Collected data entries
● ● ● ● ●

One subsystem of Stanieria-Cyanosphaera (paromita98/RECONSTRUCTION-OF-GENOME-SCALE-METABOLIC-MODEL), a genome-scale metabolic model of Stanieria cyanosphaera: 3 reactions.

1. rxn04674, EC 2.1.1.163
   S-Adenosyl-L-methionine + Demethylphylloquinone -> H+ + S-Adenosyl-homocysteine + Vitamin K1  (cytosol)

2. S-adenosylmethione:2-demthylmenaquinole methyltransferase (menaquinone 8), EC 2.1.1.163
   S-Adenosyl-L-methionine + 2-Demethylmenaquinol 8 -> H+ + S-Adenosyl-homocysteine + Menaquinol 8  (cytosol)

3. RXN-9220, EC 2.1.1.163
   S-Adenosyl-L-methionine + 2-[(2E,6E,10E,14E,18E)-3,7,11,15,19,23-hexamethyltetracosa-2,6,10,14,18,22-hexaen-1-yl]naphthalene-1,4-diol -> H+ + S-Adenosyl-homocysteine + Menaquinol6  (cytosol)

Subsystem: menaquinol-7 biosynthesis
[Leucine biosynthesis, 2-oxoisovalerate => 2-oxoisocaproate (module M00432, complete in this genome)]
1. 3-Methyl-2-oxobutanoic acid + Acetyl-CoA <=> alpha-Isopropylmalate. alpha-Isopropylmalate + CoA <=> Acetyl-CoA + 3-Methyl-2-oxobutanoic acid + H2O (R01213, EC 2.3.3.13). Catalysed by 2-isopropylmalate synthase: G7047_07575, leuA (G7047_23765).
2. alpha-Isopropylmalate => (2R,3S)-3-Isopropylmalate. alpha-Isopropylmalate <=> 2-Isopropylmaleate + H2O (R03968, EC 4.2.1.33). Catalysed by 3-isopropylmalate/(R)-2-methylmalate dehydratase large subunit: leuC (G7047_01395); 3-isopropylmalate/(R)-2-methylmalate dehydratase small subunit: leuD (G7047_01385). Then: (2R,3S)-3-Isopropylmalate <=> 2-Isopropylmaleate + H2O (R04001, EC 4.2.1.33). Catalysed by 3-isopropylmalate/(R)-2-methylmalate dehydratase large subunit: leuC; 3-isopropylmalate/(R)-2-methylmalate dehydratase small subunit: leuD.
3. (2R,3S)-3-Isopropylmalate <=> 4-Methyl-2-oxopentanoate. (2R,3S)-3-Isopropylmalate + NAD+ <=> (2S)-2-Isopropyl-3-oxosuccinate + NADH + H+ (R04426, EC 1.1.1.85). Catalysed by 3-isopropylmalate dehydrogenase: leuB (G7047_01380). Then: 4-Methyl-2-oxopentanoate + CO2 <=> (2S)-2-Isopropyl-3-oxosuccinate (R01652). Non-enzymatic.

[Fatty acid biosynthesis, initiation (module M00082, complete in this genome)]
1. Acetyl-CoA <=> Malonyl-CoA. ATP + Acetyl-CoA + HCO3- <=> ADP + Orthophosphate + Malonyl-CoA (R00742, EC 6.4.1.2). Catalysed by acetyl-CoA carboxylase, biotin carboxylase subunit: G7047_24525, accC (G7047_28115); acetyl-CoA carboxylase carboxyl transferase subunit alpha: G7047_05260; acetyl-CoA carboxylase carboxyl transferase subunit beta: G7047_01330; acetyl-CoA carboxylase biotin carboxyl carrier protein: G7047_28110; acetyl-CoA/propionyl-CoA/long-chain acyl-CoA carboxylase, biotin carboxylase, biotin carboxyl carrier protein: G7047_19920.
2. Malonyl-CoA <=> Malonyl-[acyl-carrier protein]. Malonyl-CoA + Acyl-carrier protein <=> CoA + Malonyl-[acyl-carrier protein] (R01626, EC 2.3.1.39). Catalysed by [acyl-carrier-protein] S-malonyltransferase: fabD (G7047_01155).
3. From the substrate of step 1: Acetyl-CoA <=> Acetyl-[acyl-carrier protein]. Reaction R01624. No gene of this genome is placed on this step.
4. Acetyl-[acyl-carrier protein] + Malonyl-[acyl-carrier protein] <=> Acetoacetyl-[acp]. Reaction R04355 (G7047_13250, G7047_14430, fabB, G7047_24270, fabF, G7047_14415), as in step 1 of module M00083.
Alternative to steps 3-4: Acetyl-CoA + Malonyl-[acyl-carrier protein] <=> Acetoacetyl-[acp]. Acetyl-CoA + Malonyl-[acyl-carrier protein] <=> Acetoacetyl-[acp] + CoA + CO2 (R10707, EC 2.3.1.180). Catalysed by 3-oxoacyl-[acyl-carrier-protein] synthase III: G7047_01150.

[dTDP-L-Rha biosynthesis, Glc-1P => dTDP-L-Rha (module M00793, complete in this genome)]
1. D-Glucose 1-phosphate <=> dTDP-glucose. dTTP + D-Glucose 1-phosphate <=> Diphosphate + dTDP-glucose (R02328, EC 2.7.7.24). Catalysed by glucose-1-phosphate thymidylyltransferase: rfbA (G7047_19560).
2. dTDP-glucose <=> dTDP-4-oxo-6-deoxy-D-glucose. dTDP-glucose <=> dTDP-4-oxo-6-deoxy-D-glucose + H2O (R06513, EC 4.2.1.46). Catalysed by dTDP-glucose 4,6-dehydratase: rfbB (G7047_19570).
3. dTDP-4-oxo-6-deoxy-D-glucose <=> dTDP-4-dehydro-beta-L-rhamnose (R06514, EC 5.1.3.13). Catalysed by dTDP-4-dehydrorhamnose 3,5-epimerase: G7047_16370, rfbC (G7047_19555).
4. dTDP-4-dehydro-beta-L-rhamnose <=> dTDP-L-rhamnose. dTDP-L-rhamnose + NADP+ <=> dTDP-4-dehydro-beta-L-rhamnose + NADPH + H+ (R02777, EC 1.1.1.133). Catalysed by dTDP-4-dehydrorhamnose reductase: rfbD (G7047_19565).

[Lipoic acid biosynthesis, plants and bacteria, octanoyl-ACP => dihydrolipoyl-E2/H (module M00881, complete in this genome)]
1. Octanoyl-[acp] <=> [Lipoyl-carrier protein E2]-N6-octanoyl-L-lysine. Octanoyl-[acp] + Lipoyl-carrier protein E2 <=> [Lipoyl-carrier protein E2]-N6-octanoyl-L-lysine + Acyl-carrier protein (R12427, EC 2.3.1.181). Catalysed by lipoyl(octanoyl) transferase: lipB (G7047_21315).
2. [Lipoyl-carrier protein E2]-N6-octanoyl-L-lysine <=> Enzyme N6-(dihydrolipoyl)lysine. [Lipoyl-carrier protein E2]-N6-octanoyl-L-lysine + [Fe-S] cluster scaffold protein carrying a [4Fe-4S]2+ cluster + 2 S-Adenosyl-L-methionine + 2 Reduced [2Fe-2S] ferredoxin + 8 H+ <=> Enzyme N6-(dihydrolipoyl)lysine + [Fe-S] cluster scaffold protein + 2 Hydrogen sulfide + 4 Fe2+ + 2 L-Methionine + 2 5'-Deoxyadenosine + 2 Oxidized [2Fe-2S] ferredoxin (R12423, EC 2.8.1.8). Catalysed by lipoyl synthase: lipA (G7047_21320).
3. From the substrate of step 1: Octanoyl-[acp] <=> [Glycine cleavage system H]-N6-octanoyl-L-lysine. Octanoyl-[acp] + Glycine cleavage system H <=> [Glycine cleavage system H]-N6-octanoyl-L-lysine + Acyl-carrier protein (R12428, EC 2.3.1.181). Catalysed by lipoyl(octanoyl) transferase: lipB.
4. [Glycine cleavage system H]-N6-octanoyl-L-lysine <=> Dihydrolipoylprotein. [Glycine cleavage system H]-N6-octanoyl-L-lysine + [Fe-S] cluster scaffold protein carrying a [4Fe-4S]2+ cluster + 2 S-Adenosyl-L-methionine + 2 Reduced [2Fe-2S] ferredoxin + 8 H+ <=> Dihydrolipoylprotein + [Fe-S] cluster scaffold protein + 2 Hydrogen sulfide + 4 Fe2+ + 2 L-Methionine + 2 5'-Deoxyadenosine + 2 Oxidized [2Fe-2S] ferredoxin (R12424, EC 2.8.1.8). Catalysed by lipoyl synthase: lipA.

[Guanine ribonucleotide degradation, GMP => Urate (module M00959, complete in this genome)]
1. GMP <=> Guanosine. GMP + H2O <=> Guanosine + Orthophosphate (R01227, EC 3.1.3.5). Catalysed by 5'-nucleotidase: G7047_18510; 5'/3'-nucleotidase: surE; 5'-nucleotidase / UDP-sugar diphosphatase: G7047_18380.
2. Guanosine <=> Guanine. Guanosine + Orthophosphate <=> Guanine + alpha-D-Ribose 1-phosphate (R02147, EC 2.4.2.1). Catalysed by purine-nucleoside/S-methyl-5'-thioadenosine phosphorylase / adenosine deaminase: pgeF; purine/pyrimidine-nucleoside phosphorylase: G7047_14085.
3. Guanine <=> Xanthine. Guanine + H2O <=> Xanthine + Ammonia (R01676, EC 3.5.4.3). Catalysed by guanine deaminase: guaD (G7047_01885).
4. Xanthine <=> Urate. Reaction R02103 (xdhA, xdhB), as in step 7 of module M00958.

[UDP-MurNAc biosynthesis, anhMurNAc => UDP-MurNAc (module M00996, complete in this genome)]
1. 1,6-Anhydro-N-acetyl-beta-muramate <=> N-Acetylmuramic acid 6-phosphate. ATP + 1,6-Anhydro-N-acetyl-beta-muramate + H2O <=> ADP + N-Acetylmuramic acid 6-phosphate (R12755, EC 2.7.1.170). Catalysed by anhydro-N-acetylmuramic acid kinase: G7047_18700.
2. N-Acetylmuramic acid 6-phosphate <=> N-Acetylmuramate. N-Acetylmuramic acid 6-phosphate + H2O <=> N-Acetylmuramate + Orthophosphate (R11785, EC 3.1.3.105). Catalysed by N-acetyl-D-muramate 6-phosphate phosphatase: G7047_13850.
3. N-Acetylmuramate <=> N-Acetylmuramic acid alpha-1-phosphate. N-Acetylmuramate + ATP <=> N-Acetylmuramic acid alpha-1-phosphate + ADP (R11024, EC 2.7.1.221). Catalysed by N-acetylmuramate 1-kinase: G7047_22465.
4. N-Acetylmuramic acid alpha-1-phosphate <=> UDP-N-acetylmuramate. N-Acetylmuramic acid alpha-1-phosphate + UTP <=> UDP-N-acetylmuramate + Diphosphate (R11025, EC 2.7.7.99). Catalysed by N-acetyl-alpha-D-muramate 1-phosphate uridylyltransferase: G7047_26495.

[Serine biosynthesis, glycerate-3P => serine (module M00020, complete in this genome)]
1. 3-Phospho-D-glycerate <=> 3-Phosphonooxypyruvate. 3-Phospho-D-glycerate + NAD+ <=> 3-Phosphonooxypyruvate + NADH + H+ (R01513, EC 1.1.1.95). Catalysed by D-3-phosphoglycerate dehydrogenase / 2-oxoglutarate reductase: G7047_08005, serA (G7047_17000).
2. 3-Phosphonooxypyruvate <=> O-Phospho-L-serine. O-Phospho-L-serine + 2-Oxoglutarate <=> 3-Phosphonooxypyruvate + L-Glutamate (R04173, EC 2.6.1.52). Catalysed by phosphoserine aminotransferase: serC (G7047_13870).
3. O-Phospho-L-serine <=> L-Serine. O-Phospho-L-serine + H2O <=> L-Serine + Orthophosphate (R00582, EC 3.1.3.3). Catalysed by phosphoserine phosphatase: serB (G7047_03055), serB (G7047_03715).

[Phenylalanine biosynthesis, chorismate => phenylpyruvate => phenylalanine (module M00024, complete in this genome)]
1. Chorismate <=> Prephenate (R01715, EC 5.4.99.5). Catalysed by chorismate mutase / prephenate dehydratase: pheA (G7047_13875).
2. Prephenate <=> Phenylpyruvate. Prephenate <=> Phenylpyruvate + H2O + CO2 (R01373, EC 4.2.1.51, 4.2.1.91). Catalysed by cyclohexadienyl dehydratase: G7047_16335; chorismate mutase / prephenate dehydratase: pheA.
3. Phenylpyruvate <=> L-Phenylalanine. L-Phenylalanine + 2-Oxoglutarate <=> Phenylpyruvate + L-Glutamate (R00694, EC 2.6.1.57, 2.6.1.9). Catalysed by histidinol-phosphate aminotransferase: G7047_03555, G7047_17390; aromatic-amino-acid transaminase: G7047_12070.

[Proline biosynthesis, glutamate => proline (module M00015, complete in this genome)]
1. L-Glutamate <=> L-Glutamyl 5-phosphate. ATP + L-Glutamate <=> ADP + L-Glutamyl 5-phosphate (R00239, EC 2.7.2.11). Catalysed by glutamate 5-kinase: G7047_17095.
2. L-Glutamyl 5-phosphate <=> L-Glutamate 5-semialdehyde. L-Glutamate 5-semialdehyde + Orthophosphate + NADP+ <=> L-Glutamyl 5-phosphate + NADPH + H+ (R03313, EC 1.2.1.41). Catalysed by glutamate-5-semialdehyde dehydrogenase: G7047_26840.
3. L-Glutamate 5-semialdehyde <=> (S)-1-Pyrroline-5-carboxylate. L-Glutamate 5-semialdehyde <=> (S)-1-Pyrroline-5-carboxylate + H2O (R03314). Non-enzymatic.
4. (S)-1-Pyrroline-5-carboxylate <=> L-Proline. L-Proline + NADP+ <=> (S)-1-Pyrroline-5-carboxylate + NADPH + H+ (R01251, EC 1.5.1.2). Catalysed by pyrroline-5-carboxylate reductase: G7047_20600.
One subsystem of AGORA2 Staphylococcus aureus M0934, a genome-scale metabolic model of Staphylococcus aureus M0934, version 2.01: 17 reactions and 16 genes.

1. ATP phosphoribosyltransferase, EC 2.4.2.17
   ATP + 5-Phospho-alpha-D-ribose 1-diphosphate → Diphosphate + 1-(5-Phosphoribosyl)-ATP  (cytosol)
   Genes: 1158701.3.997_2.peg
   MetaNetX MNXR68424

2. phosphoribosyl-ATP pyrophosphatase, EC 3.6.1.31
   H2O + 1-(5-Phosphoribosyl)-ATP → H+ + Diphosphate + 1-(5-Phosphoribosyl)-AMP  (cytosol)
   Genes: 1158701.3.989_5_4.peg
   MetaNetX MNXR4426

3. phosphoribosyl-AMP cyclohydrolase, EC 3.5.4.19
   H2O + 1-(5-Phosphoribosyl)-AMP → 1-(5-Phosphoribosyl)-5-[(5-phosphoribosylamino)methylideneamino]imidazole-4-carboxamide  (cytosol)
   Genes: 1158701.3.989_5_4.peg
   MetaNetX MNXR4424

4. 1-(5-phosphoribosyl)-5-[(5-phosphoribosylamino)methylideneamino)imidazole-4-carboxamide isomerase, EC 5.3.1.16
   1-(5-Phosphoribosyl)-5-[(5-phosphoribosylamino)methylideneamino]imidazole-4-carboxamide ⇌ 5-[(5-phospho-1-deoxyribulos-1-ylamino)methylideneamino]-1-(5-phosphoribosyl)imidazole-4-carboxamide  (cytosol)
   Genes: 1158701.3.991_6.peg
   MetaNetX MNXR4439

5. Imidazole-glycerol-3-phosphate synthase, EC 2.4.2.-
   L-glutamine + 5-[(5-phospho-1-deoxyribulos-1-ylamino)methylideneamino]-1-(5-phosphoribosyl)imidazole-4-carboxamide → 5-Amino-1-(5-Phospho-D-ribosyl)imidazole-4-carboxamide + D-erythro-1-(Imidazol-4-yl)glycerol 3-phosphate + L-glutamate + H+  (cytosol)
   Genes: 1158701.3.992_7.peg
   MetaNetX MNXR31741

6. imidazoleglycerol-phosphate dehydratase, EC 4.2.1.19
   D-erythro-1-(Imidazol-4-yl)glycerol 3-phosphate → H2O + 3-(Imidazol-4-yl)-2-oxopropyl phosphate  (cytosol)
   Genes: 1158701.3.993_8.peg
   MetaNetX MNXR3090

7. Histidinol-phosphate aminotransferase (EC 2.6.1.9)
   2-Oxoglutarate + L-Histidinol phosphate ⇌ L-glutamate + 3-(Imidazol-4-yl)-2-oxopropyl phosphate  (cytosol)
   Genes: U3O_RS12825 and U3O_RS09215
   MetaNetX MNXR31722

8. histidinol-phosphatase, EC 3.1.3.15
   H2O + L-Histidinol phosphate → L-Histidinol + phosphate  (cytosol)
   MetaNetX MNXR2969

9. histidinol dehydrogenase, EC 1.1.1.23
   H2O + L-Histidinol + 2 NAD+ → 3 H+ + L-histidine + 2 NADH  (cytosol)
   Genes: 1158701.3.995_15.peg
   MetaNetX MNXR2968

10. Histidase, EC 4.3.1.3
   L-histidine → Ammonium + Urocanate  (cytosol)
   Genes: U3O_RS09430
   MetaNetX MNXR83116

11. Urocanase, EC 4.2.1.49
   H2O + Urocanate → 4-Imidazolone-5-propanoate  (cytosol)
   Genes: U3O_RS07520
   KEGG R02914; MetaNetX MNXR105150

12. Imidazolonepropionase, EC 3.5.2.7
   4-Imidazolone-5-propanoate + H2O → N-Formimidoyl-L-glutamate + H+  (cytosol)
   Genes: U3O_RS07515
   Rhea 23663; KEGG R02288; MetaNetX MNXR100896

13. formimidoylglutamase, EC 3.5.3.8
   N-Formimidoyl-L-glutamate + H2O + H+ → Formamide + L-glutamate  (cytosol)
   Genes: U3O_RS07535
   MetaNetX MNXR33152

14. L-histidinol:NAD+ oxidoreductase
   L-Histidinol + NAD+ ⇌ H+ + L-Histidinal + NADH  (cytosol)
   Genes: U3O_RS09220
   MetaNetX MNXR58251

15. L-histidinal:NAD+ oxidoreductase
   H2O + L-Histidinal + NAD+ → 2 H+ + L-histidine + NADH  (cytosol)
   Genes: U3O_RS09220
   MetaNetX MNXR59227

16. Imidazole Acetaldeyde Dehydrogenase, EC 1.2.1.3
   H2O + imidazole-4-acetaldehyde + NAD+ → 2 H+ + imidazol-4-ylacetate + NADH  (cytosol)
   Genes: U3O_RS05570 or U3O_RS06495
   Rhea 31062; KEGG R04065; MetaNetX MNXR95745

17. iad[c] amidohydrolase, EC 3.5.1.4
   H2O + Indole-3-acetamide → indole-3-acetate + Ammonium  (cytosol)
   Genes: U3O_RS06040
   MetaNetX MNXR81679

Subsystem: Histidine metabolism
ethylene glycol biosynthesis (engineered) in an organism or community that the file does not name
Subsystem of akk_GCF_018847015.1 (Zhangjyfree/fast-mic-manuscript), a genome-scale metabolic model of an organism or community that the file does not name. It holds 6 reactions and 5 genes.

- NADP + Ethanol <-> H+ + NADPH + Acetaldehyde in the cytosol. Ethanol:NADP+ oxidoreductase (EC 1.1.1.2), encoded by NZ_CP072018_1_185 or NZ_CP072018_1_232.
- NADP + Glycerol <-> H+ + NADPH + D-Glyceraldehyde in the cytosol. Glycerol:NADP+ oxidoreductase (EC 1.1.1.21), encoded by NZ_CP072018_1_185 or NZ_CP072018_1_232 or NZ_CP072018_1_2345 or NZ_CP072018_1_886.
- NADPH + Mevaldate -> NADP + Mevalonic acid in the cytosol. (R)-Mevalonate:NADP+ oxidoreductase (EC 1.1.1.2), encoded by NZ_CP072018_1_185 or NZ_CP072018_1_232.
- D-Xylonate -> H2O + 2-Dehydro-3-deoxy-D-xylonate in the cytosol. D-Xylonate hydro-lyase (EC 4.2.1.82), encoded by NZ_CP072018_1_1285.
- NADP + Tryptophol <-> H+ + NADPH + Indoleacetaldehyde in the cytosol. indole-3-ethanol:NADP+ oxidoreductase (EC 1.1.1.2), encoded by NZ_CP072018_1_185 or NZ_CP072018_1_232.
- NADP + 6-Hydroxyhexanoate <-> H+ + NADPH + 6-Oxohexanoate in the cytosol. 6-Hydroxyhexanoate:NADP+ oxidoreductase (EC 1.1.1.2), encoded by NZ_CP072018_1_185 or NZ_CP072018_1_232.

Genes: NZ_CP072018_1_185, NZ_CP072018_1_232, NZ_CP072018_1_2345, NZ_CP072018_1_886, NZ_CP072018_1_1285
Cysteine and methionine metabolism in Bartonella vinsonii subsp. berkhoffii str. Winnie
Subsystem of KBase model GCF_000341385.1, a genome-scale metabolic model of Bartonella vinsonii subsp. berkhoffii str. Winnie. It holds 4 reactions and 2 genes.
The model file names no subsystems; reactions are grouped by the subsystem or pathway that their identifiers have in BiGG, VMH, KEGG or MetaCyc.

reaction | equation | compartment | EC | gene rule | PMID
rxn00141_c0: S-Adenosyl-L-homocysteine hydrolase | H2O + S-Adenosyl-homocysteine <-> Homocysteine + Adenosine | cytosol | 3.3.1.1 | BVWIN_RS00145 | -
rxn00693_c0: 5-Methyltetrahydrofolate:L-homocysteine S-methyltransferase | Homocysteine + 5-Methyltetrahydrofolate -> L-Methionine + Tetrahydrofolate | cytosol | 2.1.1.13 | - | -
rxn00126_c0: ATP:L-methionine S-adenosyltransferase | H2O + ATP + L-Methionine -> Phosphate + PPi + S-Adenosyl-L-methionine + H+ | cytosol | 2.5.1.6 | BVWIN_RS01035 | -
rxn00566_c0: L-Cysteine hydrogen-sulfide-lyase (deaminating; pyruvate-forming) | NH3 + Pyruvate + H+ + H2S -> H2O + L-Cysteine | cytosol | 4.1.99.1, 4.4.1.1, 4.4.1.28 | - | -

Genes: BVWIN_RS01035, BVWIN_RS00145
* 5-Methylcytosine <=> Thymine. 5-Methylcytosine + H2O <=> Thymine + Ammonia (R01411, EC 3.5.4.1). Catalysed by cytosine/creatinine deaminase: ACN3XK_66135.
* 1,4-beta-D-Xylan <=> D-Xylose. D-Xylose + 1,4-beta-D-Xylan <=> 1,4-beta-D-Xylan + H2O (R01433, EC 3.2.1.37). Catalysed by xylan 1,4-beta-xylosidase: ACN3XK_27650, ACN3XK_28035.
* D-Xylose <=> D-Xylulose (R01432, EC 5.3.1.5). Catalysed by xylose isomerase: xylA.
* Cob(I)alamin <=> Cobamide coenzyme. ATP + Cob(I)alamin <=> Triphosphate + Cobamide coenzyme (R01492, EC 2.5.1.17). Catalysed by cob(I)alamin adenosyltransferase: ACN3XK_51455, ACN3XK_52345; cob(I)alamin adenosyltransferase: cobO.
* Deoxycytidine <=> dCMP. dCMP + H2O <=> Deoxycytidine + Orthophosphate (R01664, EC 3.1.3.5). Catalysed by 5'-nucleotidase: ACN3XK_07490, ACN3XK_07960; 5'-nucleotidase: ACN3XK_30900, ACN3XK_31250.
* Pyridoxal <=> Pyridoxine. Pyridoxine + NADP+ <=> Pyridoxal + NADPH + H+ (R01708, EC 1.1.1.65). Catalysed by pyridoxine 4-dehydrogenase: ACN3XK_03420, ACN3XK_33000, ACN3XK_71895.
* Pyridoxal <=> Pyridoxamine. Pyridoxamine + H2O + Oxygen <=> Pyridoxal + Ammonia + Hydrogen peroxide (R01710, EC 1.4.3.5). Catalysed by pyridoxamine 5'-phosphate oxidase: pdxH.
* Pyridoxal <=> Pyridoxine. Pyridoxine + Oxygen <=> Pyridoxal + Hydrogen peroxide (R01711, EC 1.4.3.5). Catalysed by pyridoxamine 5'-phosphate oxidase: pdxH.
* (R)-S-Lactoylglutathione <=> (R)-Lactate. (R)-S-Lactoylglutathione + H2O <=> Glutathione + (R)-Lactate (R01736, EC 3.1.2.6). Catalysed by hydroxyacylglutathione hydrolase: ACN3XK_34395, ACN3XK_35010.
* O-Acetyl-L-homoserine <=> L-Homoserine. Acetyl-CoA + L-Homoserine <=> CoA + O-Acetyl-L-homoserine (R01776, EC 2.3.1.31). Catalysed by homoserine O-acetyltransferase/O-succinyltransferase: metX.
* O-Acetyl-L-homoserine <=> L-Homocysteine. O-Acetyl-L-homoserine + Thiosulfate + Thioredoxin + H+ <=> L-Homocysteine + Sulfite + Thioredoxin disulfide + Acetate (R02026). Catalysed by cystathionine gamma-synthase: ACN3XK_11785, ACN3XK_12840; O-acetylhomoserine (thiol)-lyase: ACN3XK_19940, ACN3XK_22215.
* Imidazole-4-acetaldehyde <=> Imidazole-4-acetate. Imidazole-4-acetaldehyde + NAD+ + H2O <=> Imidazole-4-acetate + NADH + H+ (R04065, EC 1.2.1.3). Catalysed by aldehyde dehydrogenase (NAD+): ACN3XK_06310, ACN3XK_20860, ACN3XK_23010, ACN3XK_39050, ACN3XK_40820, ACN3XK_44790, ACN3XK_45680, ACN3XK_53855, ACN3XK_55240, ACN3XK_61900, ACN3XK_62360, ACN3XK_69610.
* N-Methylhistamine <=> Methylimidazole acetaldehyde. N-Methylhistamine + H2O + Oxygen <=> Methylimidazole acetaldehyde + Ammonia + Hydrogen peroxide (R04674, EC 1.4.3.4). Catalysed by monoamine oxidase: ACN3XK_01785, ACN3XK_38630, ACN3XK_40385.
* Nicotinamide-beta-riboside <=> Nicotinamide. Nicotinamide-beta-riboside + Orthophosphate <=> Nicotinamide + alpha-D-Ribose 1-phosphate (R02294, EC 2.4.2.1). Catalysed by purine-nucleoside phosphorylase: ACN3XK_54540, ACN3XK_55950.
* Nicotinamide-beta-riboside <=> Nicotinamide D-ribonucleotide. Nicotinamide D-ribonucleotide + H2O <=> Nicotinamide-beta-riboside + Orthophosphate (R02323, EC 3.1.3.5). Catalysed by 5'-nucleotidase: ACN3XK_07490, ACN3XK_07960; 5'-nucleotidase: ACN3XK_30900, ACN3XK_31250.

● ● ● ● ●

> _REQUIREMENT_
Return, exactly, the lines from the first line of the records above to the line containing "S-Adenosyl-L-methionine + Demethylphylloquinone", both included.

> _EXERCISE SOLUTION_
One subsystem of Stanieria-Cyanosphaera (paromita98/RECONSTRUCTION-OF-GENOME-SCALE-METABOLIC-MODEL), a genome-scale metabolic model of Stanieria cyanosphaera: 3 reactions.

1. rxn04674, EC 2.1.1.163
   S-Adenosyl-L-methionine + Demethylphylloquinone -> H+ + S-Adenosyl-homocysteine + Vitamin K1  (cytosol)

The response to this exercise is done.